Jules and Will (a digital magazine editor and a reality tv star) are getting married and they’ve decided to hold the exclusive event on Cormorant Island, located in the Atlantic, off the coast of Ireland. There’s nothing much on the island now, except for the Folly (aptly named as it turns out), a few crumbling buildings, a graveyard and a peat bog. To this event they’ve invited 150 or so of their closest friends, but the people who really matter come the day before.

There’s Hannah, wife of Charlie, who’s Jules’s best friend. Hannah’s quite aware that she and Jules are “the two most important people in [her] husband’s life.” There’s Johnno, Will’s best friend and best man. The two men went to an exclusive boarding school called Trevellyan. There’s Olivia, maid-of-honour and Jules’s half sister. Finally there’s Aiofe, wedding planner and owner of the Folly with her husband Freddy. Each of these people, and Jules, reveal their feelings about the event and the people in attendance in first person narratives. The book jacket tells us that one of these people is a murderer, although we don’t find out until the very end who has actually been killed.

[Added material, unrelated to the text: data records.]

Organism: Candida parapsilosis CDC317
Source: Gene Ontology annotations
Aspect: biological process
Evidence codes: IEA electronic annotation

Genes annotated directly: acts upstream of or within, IEA (4):
- CPAR2_502080 (uncharacterized protein)
- SPT14 (phosphatidylinositol N-acetylglucosaminyltransferase)
- CPAR2_503430 (uncharacterized protein)
- CPAR2_100720 (uncharacterized protein)

GO term: GPI anchor biosynthetic process
The chemical reactions and pathways resulting in the formation of a glycosylphosphatidylinositol (GPI) anchor that attaches some membrane proteins to the lipid bilayer of the cell membrane. The phosphatidylinositol group is linked via the C-6 hydroxyl residue of inositol to a carbohydrate chain which is itself linked to the protein via an ethanolamine phosphate group, its amino group forming an amide linkage with the C-terminal carboxyl of the protein. Some GPI anchors have variants on this canonical linkage.
Identifier: GO:0006506
Synonyms: glycosylphosphatidylinositol biosynthesis; glycosylphosphatidylinositol biosynthetic process; GPI anchor anabolism; GPI anchor biosynthesis; GPI anchor formation; GPI anchor synthesis
Parent terms: is a GPI anchor metabolic process; is a glycolipid biosynthetic process; is a glycerophospholipid biosynthetic process; part of GPI anchored protein biosynthesis
Pathway: Inositol Phosphate Metabolism
Species: Rattus norvegicus
Database: PathWhiz, Enrichment Map gene sets
Identifier: PW002495
Note: members projected from human orthologs

Genes (1):
Impa1
# BL7558 (UPF1)

Organism: Homo sapiens
Source: Harmonizome dataset NURSA Protein Complexes
Set type: protein complex
Association: protein-protein complex associations by identification of protein in complex recovered using IP-MS
Measurement: protein complex by immuno-precipitation followed by mass spectrometry

Genes (234):
ACTG1, ACTG2, ANKRD62, ANLN, API5, ARHGEF2, BAIAP2, BLM, BYSL, C4B, CCAR1, CCAR2, CCT2, CDK9, CEP170, CHD5, CHD8, CHERP, CKAP5, CLASP1, CLASP2, CMTR1, CNOT1, CNOT6L, COIL,
CPSF1, CSPP1, CTNND1, DBT, DCD, DDB1, DDIT4, DDX17, DDX19A, DDX23, DDX39A, DDX3Y, DDX46, DDX5, DDX52, DDX56, DHX15, DHX8, DIDO1, DLAT, DLST, DNA2, DNM1L, DNM2, DSP,
DZANK1, EBNA1BP2, ECT2, EEF1A1, EEF1A2, EFTUD2, EIF2S1, EIF4A2, EIF4A3, EIF4G1, ELOA, ESRP2, EWSR1, EXOSC10, EXOSC2, FIP1L1, FLNA, FNBP4, FNDC11, FUS, GATAD2B, GNGT1, GTF2I, HCFC1, HDAC1,
HELLS, HIP1R, HLTF, HNRNPA1, HNRNPA2B1, HNRNPA3, HNRNPF, HNRNPK, HNRNPM, HNRNPR, HNRNPU, HNRNPUL1, HNRNPUL2, HSP90AA1, HSP90AB1, HSPA1B, HSPA2, HSPA5, HSPA6, HSPA8, HSPD1, IQGAP1, IRS2, KHDRBS1, KIF22,
KIF23, KIF2C, KIFC1, KPNA1, LMNA, LRRC40, LRRN1, MAD1L1, MAGED2, MATR3, MKI67, MSH2, MSH6, MTA2, NACC1, NAT10, NIPBL, NKRF, NOLC1, NONO, NOP56, NPM1, NSD3, NUCLEOLIN, NUDCD1,
NUMA1, NUP153, NUP155, PABPC4, PARP1, PATL1, PAXBP1, PCBP1, PCBP2, PCBP3, PDCD10, PDCD6IP, PDHA1, PDHB, PDHX, PDS5A, PFKP, PKP3, POLDIP3, POLR1A, POLR1E, PRKDC, PRPF6, PRPF8, PTBP1,
RACGAP1, RAD50, RANGAP1, RAVER1, RBBP5, RBM14, RBM15, RBM17, RBM25, RBM39, RFC1, RFC2, RFC3, RFC4, RFC5, RIF1, RPA2, RPL8, RPRD2, RPS3, RPS3A, RPS4Y1, RPS6KA4, RPS8, RUVBL1,
RUVBL2, RXRB, SAMD4B, SCYL2, SEPTIN9, SF3B1, SF3B2, SF3B3, SFPQ, SMARCA4, SMARCC2, SMC1A, SMC3, SMG1, SNRPB2, SP1, SRRM2, STAT3, TAF10, TARDBP, TBC1D20, TCOF1, TFIP11, TMPO, TOP1,
TOP2A, TOP2B, TPX2, TRIP13, TTK, TTN, TUBA1C, TUBA3E, TUBB, TUBB2A, TUBB4B, TUBB6, TUBB7P, U2AF1, U2SURP, UBA52, UBAP2L, UBQLN1, UBQLN4, UBTF, UPF1, UPF2, UPF3A, UPF3B, VIM,
VPS52, WIZ, WRNIP1, XRCC5, XRCC6, XRN2, ZFR, ZGPAT, ZNF326
CCCUGAG
Rattus norvegicus, miEAA, miRBase Seed family mature

microRNAs (3):
rno-miR-125a-5p, rno-miR-125b-5p, rno-miR-351-5p
VCPIP1
Homo sapiens, Harmonizome dataset Pathway Commons Protein-Protein Interactions

valosin containing protein (p97)/p47 complex interacting protein 1.  (NCBI Entrez Gene Database, 80124)

Link: http://www.ncbi.nlm.nih.gov/gene/80124
Set type: interacting protein
Association: protein-protein associations from low-throughput or high-throughput protein-protein interaction data
Measurement: association by data aggregation

Genes (26):
- PLAA (phospholipase A2 activating protein)
- UFD1 (ubiquitin recognition factor in ER associated degradation 1)
- UBD (ubiquitin like modifier D)
- FCHSD2 (FCH and double SH3 domains 2)
- UBXN8 (UBX domain protein 8)
- WAC (WW domain containing adaptor with coiled-coil)
- NSFL1C (NSFL1 cofactor)
- STX5 (syntaxin 5)
- ASPSCR1 (ASPSCR1 tether for SLC2A4, UBX domain containing)
- SVIP (small VCP interacting protein)
- VCP (valosin containing protein)
- FAF2 (Fas associated factor family member 2)
- ABCC12 (ATP binding cassette subfamily C member 12)
- HUWE1 (HECT, UBA and WWE domain containing E3 ubiquitin protein ligase 1)
- FAF1 (Fas associated factor 1)
- VAV2 (vav guanine nucleotide exchange factor 2)
- LARP7 (La ribonucleoprotein 7, transcriptional regulator)
- UBXN2A (UBX domain protein 2A)
- NPLOC4 (NPL4 homolog, ubiquitin recognition factor)
- UBXN2B (UBX domain protein 2B)
- UBXN11 (UBX domain protein 11)
- UBXN1 (UBX domain protein 1)
- UBC (ubiquitin C)
- SMAD9 (SMAD family member 9)
- SPRTN (SprT-like N-terminal domain)
- UBXN6 (UBX domain protein 6)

Years ago, I read Agatha Christie’s magnificent “locked room” mystery (although at the time, I’m not sure I knew that’s what it was called) And Then There Were None. The “locked-room” or “impossible crime” mystery is a subgenre of detective fiction in which a crime (almost always murder) is committed in circumstances under which it was seemingly impossible for the perpetrator to commit the crime or evade detection in the course of getting in and out of the crime scene.[1] The crime in question typically involves a crime scene with no indication as to how the intruder could have entered or left, for example: a locked room. Following other conventions of classic detective fiction, the reader is normally presented with the puzzle and all of the clues, and is encouraged to solve the mystery before the solution is revealed in a dramatic climax. (From: https://en.wikipedia.org/wiki/Locked-room_mystery).

The Guest List isn’t totally a “locked room” mystery, but I think Foley does owe a debt of gratitude to Christie. And to every unreliable narrator on the planet. Every one one of the guests who arrive early on the island have something to hide. Secrets are alluded to. Friendships fray. Relationships strain. And it’s all enormous, mindless fun.